[Stored dataset items]

4_gapfilling_aucome (AuReMe/MeneVal): pyruvate fermentation to isobutanol (engineered)
Organism: an organism or community that the file does not name
3 reactions and 8 genes.

- H+ + 2 pyruvate => (S)-2-acetolactate + CO2 in the cytosol. Acetolactate synthase isozyme III, encoded by (c0095) or (c4690) or (c0096) or (c4691) or (c4596) or (c4595).
- (S)-2-acetolactate + NADPH + H+ => (2R)-2,3-dihydroxy-3-methylbutanoate + NADP+ in the cytosol. Ketol-acid reductoisomerase, encoded by c4696.
- (2R)-2,3-dihydroxy-3-methylbutanoate => H2O + 3-methyl-2-oxobutanoate in the cytosol. Dihydroxy-acid dehydratase, encoded by c4693.

Genes: c4696, c0095, c4690, c0096, c4691, c4596, c4595, c4693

→ Your instructions: Look above for the line containing "- (2R)-2,3-dihydroxy-3-methylbutanoate =>"; copy from it through the last line, exactly, and nothing more.

→ Answer to this problem:
- (2R)-2,3-dihydroxy-3-methylbutanoate => H2O + 3-methyl-2-oxobutanoate in the cytosol. Dihydroxy-acid dehydratase, encoded by c4693.

Genes: c4696, c0095, c4690, c0096, c4691, c4596, c4595, c4693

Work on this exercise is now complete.